WHAT THE EXERCISE ASKS =
Everything before the line containing "CoA + S Succinyldihydrolipoamide" stays out; print that line and all lines below it through the last, exactly.

SOURCE DATA =
##############################

Citric Acid Cycle in an organism or community that the file does not name
Subsystem of pathway_annotated_M_model (cdalldorf/coralme), a genome-scale metabolic model of an organism or community that the file does not name. It holds 7 reactions and 11 genes.
The model file names no subsystems; reactions are grouped by the subsystem or pathway that their identifiers have in BiGG, VMH, KEGG or MetaCyc.

1. Fumarase, EC 4.2.1.2
   Fumarate + H2O <=> L-Malate  (cytosol)
   Genes: G_PA14_53220 or G_PA14_56300 or G_PA14_58030

2. Malate dehydrogenase (ubiquinone 8 as acceptor), EC 1.1.5.4
   L-Malate + Ubiquinone-8 => Oxaloacetate + Ubiquinol-8  (cytosol)
   Genes: G_PA14_19470 or G_PA14_61400

3. Citrate synthase, EC 2.3.3.1, 2.3.3.16, 2.3.3.3
   Acetyl-CoA + H2O + Oxaloacetate => Citrate + CoA + H+  (cytosol)
   Genes: G_PA14_44070

4. Aconitase (half-reaction A, Citrate hydro-lyase), EC 4.2.1.3, 4.2.1.99
   Citrate <=> Cis-Aconitate + H2O  (cytosol)
   Genes: G_PA14_41470 or G_PA14_44290

5. Aconitase (half-reaction B, Isocitrate hydro-lyase), EC 4.2.1.3, 4.2.1.99
   Cis-Aconitate + H2O <=> Isocitrate  (cytosol)
   Genes: G_PA14_41470 or G_PA14_44290

6. Isocitrate dehydrogenase (NADP), EC 1.1.1.42
   Isocitrate + NADP+ <=> 2-Oxoglutarate + CO2 + NADPH  (cytosol)
   Genes: G_PA14_30180 or G_PA14_30190

7. Oxoglutarate dehydrogenase (dihydrolipoamide S-succinyltransferase), EC 2.3.1.61
   CoA + S Succinyldihydrolipoamide => Dihydrolipoamide + Succinyl-CoA  (cytosol)
   Genes: G_PA14_44000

##############################

EXERCISE RESPONSE =
   CoA + S Succinyldihydrolipoamide => Dihydrolipoamide + Succinyl-CoA  (cytosol)
   Genes: G_PA14_44000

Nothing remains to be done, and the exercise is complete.